The importance of tracking hospital-acquired adverse events

A trio of researchers representing Harvard Medical School and the University of Chicago aimed to learn more about this ongoing development, tracking the rates of certain hospital-acquired adverse events among Medicare patients treated at U.S. hospitals.

The group shared its findings in JAMA, noting that monitoring what happens during a hospitalization “may provide a better assessment of quality attributable to private equity” than other approaches.

“Hospital-acquired conditions are established measures of inpatient quality, are considered preventable based on guidelines from the U.S. Centers for Medicare & Medicaid Services (CMS), are clinically important for patients and have been financially relevant for both hospitals and the CMS since 2009,” wrote first author Sneha Kannan, MD, with the department of healthcare policy at Harvard Medical School, and colleagues.
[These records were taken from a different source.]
# RORA (RAR related orphan receptor A)

Organism: Homo sapiens
Source: ChEA3 tissue library, colon
Content: genes co-expressed with the factor in samples of this tissue

Co-expressed genes (300):
ATF7IP, KLF12, MACF1, DOCK11, HERC1, LPP, ZNF831, DENND4A, ABCA6, ITPR1, PRDM2, RAB30, VPS13C, PGR, DMD, ANKRD12, PELI2, PIK3CA, DPYD, SETBP1, STARD9, LNPEP, ATM, PDE4D, AKAP13,
PBX1, CNOT6L, RP11-705C15.2, ZNF652, MBNL1, SLMAP, PCMTD1, TTBK2, XRN1, CEP85L, ZNF208, ABCA1, FOXN3, ANK2, NR3C1, HOOK3, RNF180, ZBTB37, SESN3, ARID1B, RNF217, RICTOR, ATOSA, PURA, ZNF25,
BAZ2B, ZC3H6, JMY, NECAB1, MKLN1, NFIA, HIPK3, SECISBP2L, BNC2, ITPKB, INO80D, ZDHHC17, TGFBR3, PCNX1, ITSN2, ZNF160, KLF9, CHL1, MYO9A, POLK, NCOA1, ITGA9, MAP9, RUNX1T1, PPP1R12A,
ZNF354C, KMT2A, CREBRF, SCAF11, MAP3K2, PDZD2, FOXP2, TACC1, KLF7, AKT3, CCSER2, SLC8A1, ITK, TTC28, IGF1R, WDFY3, FAT4, STK4, CHD9, LIFR, FILIP1, CLIP1, ATG2B, LSAMP, PRKG1,
HLF, FAM13B, CRTC3, TAB3, PRICKLE2, SEMA3E, TNRC6B, PLEKHA2, EPC1, RNF213, RYR2, PAN3, KAT6B, GNB4, KCNN3, CACNB2, CEP68, JMJD1C, ZDBF2, AC013461.1, PRUNE2, LMO3, GVINP1, NPHP3, CACNA1C,
EFCAB13, GPRASP1, ERCC6L2, MYCBP2, CACNA2D1, PTEN, PLXDC2, SMCHD1, TBC1D1, HIPK1, POPDC1, CPLANE1, ZNF529, HELZ, JAZF1, KDM5A, N4BP2L2, GUCY1B1, ACACB, MTURN, MAN1C1, NIBAN1, PIKFYVE, AAK1, HECA,
ZBTB44, PLEKHM3, PDE3B, EVI5, CENPUP2, ZEB2, CYLD, ITGA1, MEIS1, MECP2, ANKS1B, DYNC2H1, RAB11FIP1P1, CELF2, ARHGAP6, CPED1, ZEB1, RASA2, LYST, MDM4, SSPN, FBXW7, SP100, CYCSP38, SETX,
NIPBL, DENND6A, CH17-472G23.4, ARIH1, PEG3, MIGA1, PPP1R12B, SYNE1, SVIL, PLCL1, CRYBG3, NRXN3, LRRC37A2, WNK1, PNRC1, UTRN, TGFBR1, DIXDC1, RC3H1, RUFY3, SCN7A, ROCK1, USP15, SORBS1, FBXL4,
SMG1, ZNF461, BRD10, CENPC, SYNM, SAMD4A, TLE4, PHC3, RAB8B, SRGAP2C, BOD1L1, WDR7, TFDP2, USP34, BRAF, ABCA9, PTBP2, NCKAP1L, PTPRM, SATB1, ZNF154, RP11-551L14.4, STON1, IKZF3, ATXN7,
DMXL1, PRKCA, RP11-712B9.6, KMT2C, BMPR1A, NSD3, RNF150, NCAM2, NHLRC2, PIK3R1, TPCN2, RASSF8, KANSL1, DMXL2, COL14A1, C1QTNF7, CBLB, MDFIC, PARP8, RESF1, ZNF571, DGKE, ZNF548, TASOR, ARHGAP15,
PLEKHH2, PREX2, BNIP2, RYR3, UHRF2, RP11-182I10.2, DDR2, AC019070.1, GUCY1A2, SYNE3, USP3, TAPT1, MAP3K1, TUT4, STK17B, PDK4, TTN, RSF1, RABGAP1L, EPHA6, CCDC50, ELK4, RBMS3, TLN1, HDAC4,
DNAAF9, ATRX, ADGRL3, HAPSTR1, EPS15, TAOK1, REEP1, TSHZ2, LRCH3, RP11-33B1.1, MYLK, RGPD6, ZNF264, ZBTB16, ASH1L, RAB11FIP2, MTMR9, ATP2B4, SMARCA2, PDS5B, DZIP1, DGKH, PTPRG, YPEL5, TNS1
Relations of Homo sapiens NBR2 in curated interaction databases, through Pathway Commons

NBR2 interacts with AGO4 (BioGRID) [PMID 33961781]; ATF2 (BIND) [PMID 15546613]; BCL6 (BIND) [PMID 15531890, 15577913]; CTNNB1 (BIND) [PMID 15304487]; E2F1 (BIND) [PMID 10766737, 11799066, 11799067]; E2F2 (BIND) [PMID 10766737]; E2F3 (BIND) [PMID 10766737]; E2F4 (BIND) [PMID 10766737, 11799066, 11799067, 15525513, 15782160]; ESR1 (BIND) [PMID 15304487]; ETS2 (BIND) [PMID 12637547]; GMIP (BioGRID) [PMID 33961781]; JUN (BIND) [PMID 15546613]; MBD2 (BIND) [PMID 14633992]; NCOA3 (BIND) [PMID 15788656]; NCOR1 (BIND) [PMID 15531890, 15788656]; NCOR2 (BIND) [PMID 15531890]; PITRM1 (BioGRID) [PMID 33961781]; RBL2 (BIND) [PMID 10766737, 15525513, 15861133]; SNRPA1 (BioGRID) [PMID 30021884]; SRC (BIND) [PMID 15788656]; TAF1 (BIND) [PMID 15988478].
hsa-miR-548h-5p, hsa-miR-548i, hsa-miR-548j-3p, hsa-miR-548j-5p, hsa-miR-548k, hsa-miR-548l, hsa-miR-548m, hsa-miR-548n, hsa-miR-548o-3p, hsa-miR-548o-5p, hsa-miR-548p, hsa-miR-548q, hsa-miR-548s, hsa-miR-548t-3p, hsa-miR-548t-5p, hsa-miR-548v, hsa-miR-548w, hsa-miR-548x-3p, hsa-miR-548x-5p, hsa-miR-548y, hsa-miR-548z, hsa-miR-550a-3-5p, hsa-miR-550a-3p, hsa-miR-550a-5p, hsa-miR-550b-2-5p,
hsa-miR-550b-3p, hsa-miR-551b-5p, hsa-miR-552-3p, hsa-miR-552-5p, hsa-miR-553, hsa-miR-555, hsa-miR-556-3p, hsa-miR-556-5p, hsa-miR-557, hsa-miR-5571-5p, hsa-miR-5579-3p, hsa-miR-558, hsa-miR-5580-3p, hsa-miR-5580-5p, hsa-miR-5581-3p, hsa-miR-5581-5p, hsa-miR-5582-3p, hsa-miR-5582-5p, hsa-miR-5583-3p, hsa-miR-5583-5p, hsa-miR-5584-3p, hsa-miR-5584-5p, hsa-miR-5585-3p, hsa-miR-5585-5p, hsa-miR-5586-3p,
hsa-miR-5586-5p, hsa-miR-5587-3p, hsa-miR-5587-5p, hsa-miR-5588-3p, hsa-miR-5588-5p, hsa-miR-5589-3p, hsa-miR-5589-5p, hsa-miR-559, hsa-miR-5590-3p, hsa-miR-5590-5p, hsa-miR-5591-5p, hsa-miR-561-3p, hsa-miR-561-5p, hsa-miR-562, hsa-miR-563, hsa-miR-564, hsa-miR-567, hsa-miR-568, hsa-miR-5680, hsa-miR-5681a, hsa-miR-5681b, hsa-miR-5682, hsa-miR-5683, hsa-miR-5684, hsa-miR-5685,
hsa-miR-5687, hsa-miR-5688, hsa-miR-5689, hsa-miR-569, hsa-miR-5690, hsa-miR-5691, hsa-miR-5692a, hsa-miR-5692b, hsa-miR-5692c, hsa-miR-5693, hsa-miR-5694, hsa-miR-5695, hsa-miR-5696, hsa-miR-5697, hsa-miR-5698, hsa-miR-5699-3p, hsa-miR-570-3p, hsa-miR-5700, hsa-miR-5701, hsa-miR-5702, hsa-miR-5703, hsa-miR-5704, hsa-miR-5706, hsa-miR-5707, hsa-miR-571,
hsa-miR-573, hsa-miR-5739, hsa-miR-574-3p, hsa-miR-574-5p, hsa-miR-575, hsa-miR-576-3p, hsa-miR-576-5p, hsa-miR-577, hsa-miR-578, hsa-miR-5787, hsa-miR-579-3p, hsa-miR-580-3p, hsa-miR-580-5p, hsa-miR-581, hsa-miR-582-3p, hsa-miR-582-5p, hsa-miR-583, hsa-miR-584-3p, hsa-miR-584-5p, hsa-miR-585-5p, hsa-miR-586, hsa-miR-587, hsa-miR-588, hsa-miR-589-3p, hsa-miR-589-5p,
hsa-miR-590-3p, hsa-miR-590-5p, hsa-miR-591, hsa-miR-592, hsa-miR-593-3p, hsa-miR-593-5p, hsa-miR-595, hsa-miR-596, hsa-miR-597-3p, hsa-miR-597-5p, hsa-miR-599, hsa-miR-600, hsa-miR-601, hsa-miR-602, hsa-miR-603, hsa-miR-604, hsa-miR-605-3p, hsa-miR-605-5p, hsa-miR-606, hsa-miR-6069, hsa-miR-607, hsa-miR-6071, hsa-miR-6072, hsa-miR-6073, hsa-miR-6074,
hsa-miR-6076, hsa-miR-6077, hsa-miR-6079, hsa-miR-608, hsa-miR-6080, hsa-miR-6081, hsa-miR-6082, hsa-miR-6083, hsa-miR-6085, hsa-miR-6086, hsa-miR-6088, hsa-miR-6089, hsa-miR-609, hsa-miR-610, hsa-miR-611, hsa-miR-612, hsa-miR-6124, hsa-miR-6125, hsa-miR-6126, hsa-miR-6127, hsa-miR-6128, hsa-miR-6129, hsa-miR-613, hsa-miR-6130, hsa-miR-6131,
hsa-miR-6132, hsa-miR-6133, hsa-miR-6134, hsa-miR-615-3p, hsa-miR-615-5p, hsa-miR-616-3p, hsa-miR-616-5p, hsa-miR-6165, hsa-miR-617, hsa-miR-618, hsa-miR-619-3p, hsa-miR-619-5p, hsa-miR-620, hsa-miR-621, hsa-miR-622, hsa-miR-623, hsa-miR-624-3p, hsa-miR-624-5p, hsa-miR-625-3p, hsa-miR-625-5p, hsa-miR-626, hsa-miR-627-3p, hsa-miR-627-5p, hsa-miR-628-5p, hsa-miR-629-3p,
hsa-miR-629-5p, hsa-miR-630, hsa-miR-631, hsa-miR-632, hsa-miR-633, hsa-miR-634, hsa-miR-636, hsa-miR-637, hsa-miR-638, hsa-miR-639, hsa-miR-640, hsa-miR-641, hsa-miR-642a-3p, hsa-miR-642a-5p, hsa-miR-642b-3p, hsa-miR-642b-5p, hsa-miR-643, hsa-miR-644a, hsa-miR-645, hsa-miR-646, hsa-miR-647, hsa-miR-648, hsa-miR-6499-3p, hsa-miR-6499-5p, hsa-miR-650,
hsa-miR-6500-3p, hsa-miR-6500-5p, hsa-miR-6501-3p, hsa-miR-6501-5p, hsa-miR-6502-3p, hsa-miR-6503-5p, hsa-miR-6504-3p, hsa-miR-6504-5p, hsa-miR-6505-3p, hsa-miR-6505-5p, hsa-miR-6506-5p, hsa-miR-6507-3p, hsa-miR-6507-5p, hsa-miR-6508-3p, hsa-miR-6508-5p, hsa-miR-6509-5p, hsa-miR-651-3p, hsa-miR-651-5p, hsa-miR-6510-3p, hsa-miR-6510-5p, hsa-miR-6511a-3p, hsa-miR-6511a-5p, hsa-miR-6511b-3p, hsa-miR-6511b-5p, hsa-miR-6512-3p,
# blepharophimosis

Organism: Rattus norvegicus
Source: Rat Genome Database disease ontology annotations
Evidence codes: ISO sequence orthology

An eyelid disease that is characterized by abnormal narrowness of the palpebral fissure in the horizontal direction caused by the lateral displacement of the medial canthi of the eyelids.

Genes annotated directly (22):
- Arid1b (AT-rich interaction domain 1B): ISO from ClinVar PMID:24674232
- Cdc45 (cell division cycle 45): ISO from ClinVar PMID:28492532
- Cdk13 (cyclin-dependent kinase 13): ISO from ClinVar PMID:25741868
- Clcn4 (Cl-/H+ antiporter 4): ISO from ClinVar PMID:25741868
- Crebbp (CREB binding lysine acetyltransferase): ISO from ClinVar PMID:25741868
- Ep300 (EP300 lysine acetyltransferase): ISO from ClinVar PMID:25741868
- Exosc9 (exosome component 9): ISO from ClinVar PMID:25741868
- Fat1 (FAT atypical cadherin 1): ISO from ClinVar PMID:25741868
- Foxl2 (forkhead box L2): ISO from ClinVar PMID:25741868
- Hspg2 (heparan sulfate proteoglycan 2): ISO from ClinVar PMID:27521129
- Huwe1 (HECT, UBA and WWE domain containing E3 ubiquitin protein ligase 1): ISO from ClinVar PMID:25741868
- Kat6b (lysine acetyltransferase 6B): ISO from ClinVar PMID:25741868
- Kmt2a (lysine methyltransferase 2A): ISO from ClinVar PMID:22795537
- Med13l (mediator complex subunit 13L): ISO from ClinVar
- Pak3 (p21 (RAC1) activated kinase 3): ISO from ClinVar PMID:25741868
- Piezo2 (piezo-type mechanosensitive ion channel component 2): ISO from ClinVar PMID:24726473
- Setd1a (SET domain containing 1A, histone lysine methyltransferase): ISO from ClinVar PMID:25741868
- Smarca2 (SWI/SNF related BAF chromatin remodeling complex subunit ATPase 2): ISO from ClinVar PMID:25741868
- Sox11 (SRY-box transcription factor 11): ISO from ClinVar PMID:25741868
- Traf7 (TNF receptor associated factor 7): ISO from ClinVar PMID:25741868
- Ube3b (ubiquitin protein ligase E3B): ISO from ClinVar PMID:23687348
- Zbtb18 (zinc finger and BTB domain containing 18): ISO from ClinVar

Further genes annotated to more specific terms (4):
Brpf1 Med12 Rpl10l Scarf2

Identifier: DOID:10348
Synonyms: blepharophimoses
Parent terms: is a physical disorder; is a eyelid disease; is a Eye Abnormalities
Child terms with annotated genes: Ohdo syndrome (4); blepharophimosis-impaired intellectual development syndrome (1); Kaufman oculocerebrofacial syndrome (1); Van den Ende-Gupta syndrome (1); blepharophimosis, ptosis, and epicanthus inversus syndrome (1); Marden-Walker Syndrome (1); Intellectual Developmental Disorder with Dysmorphic Facies and Ptosis (2)
Organism: Caenorhabditis elegans
Source: WormBase phenotype annotations

Genes whose perturbation gives this phenotype (35):
- 21ur-14233 (ncRNA): (allele) WBPaper00043908
- acd-5 (DEgenerin Like): (allele) WBPaper00043908
- acr-9 (AcetylCholine Receptor): (allele) WBPaper00043908
- C02D4.9 (ncRNA): (allele) WBPaper00043908
- dat-1 (Sodium-dependent dopamine transporter): (allele) WBPaper00043908
- dnc-1 (Dynactin subunit 1;Dynein associated protein domain-containing protein): (allele) WBPaper00043908
- egl-21 (Carboxypeptidase E): (allele) WBPaper00043908
- egl-9 (Hypoxia-inducible factor prolyl hydroxylase): (allele) WBPaper00043908
- fax-1 (Nuclear hormone receptor family member fax-1): (allele) WBPaper00026828
- flp-10 (FMRF-Like Peptide): (allele) WBPaper00043908
- flp-13 (SPSAVPLIRF-amide): (allele) WBPaper00043908
- flp-33 (FMRF-Like Peptide): (allele) WBPaper00043908
- gon-2 (LSDAT_euk domain-containing protein;Transient receptor potential channel): (allele) WBPaper00043908
- gpa-8 (Guanine nucleotide-binding protein alpha-8 subunit): (allele) WBPaper00043908
- gpc-1 (Guanine nucleotide-binding protein subunit gamma): (allele) WBPaper00043908
- ins-31 (INSulin related): (allele) WBPaper00043908
- ins-35 (INSulin related): (allele) WBPaper00043908
- mec-10 (Degenerin mec-10): (allele) WBPaper00043908
- ocr-3 (Ion transport domain-containing protein): (allele) WBPaper00043908
- rab-3 (Ras-related protein Rab-3): (allele) WBPaper00043908
- ser-2 (G-protein coupled receptors family 1 profile domain-containing protein;Tyramine receptor Ser-2): (allele) WBPaper00043908
- ser-4 (G-protein coupled receptors family 1 profile domain-containing protein): (allele) WBPaper00043908
- ser-5 (G-protein coupled receptors family 1 profile domain-containing protein): (allele) WBPaper00043908
- ser-7 (G-protein coupled receptors family 1 profile domain-containing protein): (allele) WBPaper00043908
- snf-9 (Sodium-dependent nutrient amino acid transporter 1): (allele) WBPaper00043908
- T19A6.1 (PQ-loop repeat-containing protein 1): (allele) WBPaper00043908
- tph-1 (Biopterin-dependent aromatic amino acid hydroxylase family profile domain-containing protein): (allele) WBPaper00043908
- trpl-5 (Ion_trans domain-containing protein): (allele) WBPaper00043908
- unc-10 (Rab-3-interacting molecule unc-10): (allele) WB:WBVar00142961
- unc-127: (allele) WBPaper00043908
- unc-24 (Band 7 domain-containing protein): (allele) WB:WBVar00142989
- unc-29 (Acetylcholine receptor subunit beta-type unc-29): (allele) WBPaper00043908
- unc-7 (Innexin;Innexin unc-7): (allele) WBPaper00000214
- ZK1290.18 (ncRNA): (allele) WBPaper00043908
- zyg-9 (Zygote defective protein 9): (allele) WBPaper00043908

Phenotype: backing increased
Animals spend more time backing compared to control animals.
Identifier: WBPhenotype:0000353
Parent terms: is a backward locomotion variant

Kannan et al. focused on Medicare Part A data from more than 660,000 hospitalizations at 51 private equity-acquired hospitals and more than 4 million hospitalizations at 259 matched control hospitals. All hospitalizations occurred from 2009 to 2019. Patients were hospitalized for a variety of reasons. Heart failure was one of the four most common indications, as were sepsis, total hip arthroplasty and chronic obstructive pulmonary disease/pneumonia. The mean patient age was 73 years old, and 55% were women.

The analysis included a wide range of hospital-acquired adverse events, including foreign objects retained after a surgery, falls, surgical site infections and cases of deep vein thrombosis or pulmonary embolism after a knee or hip replacement.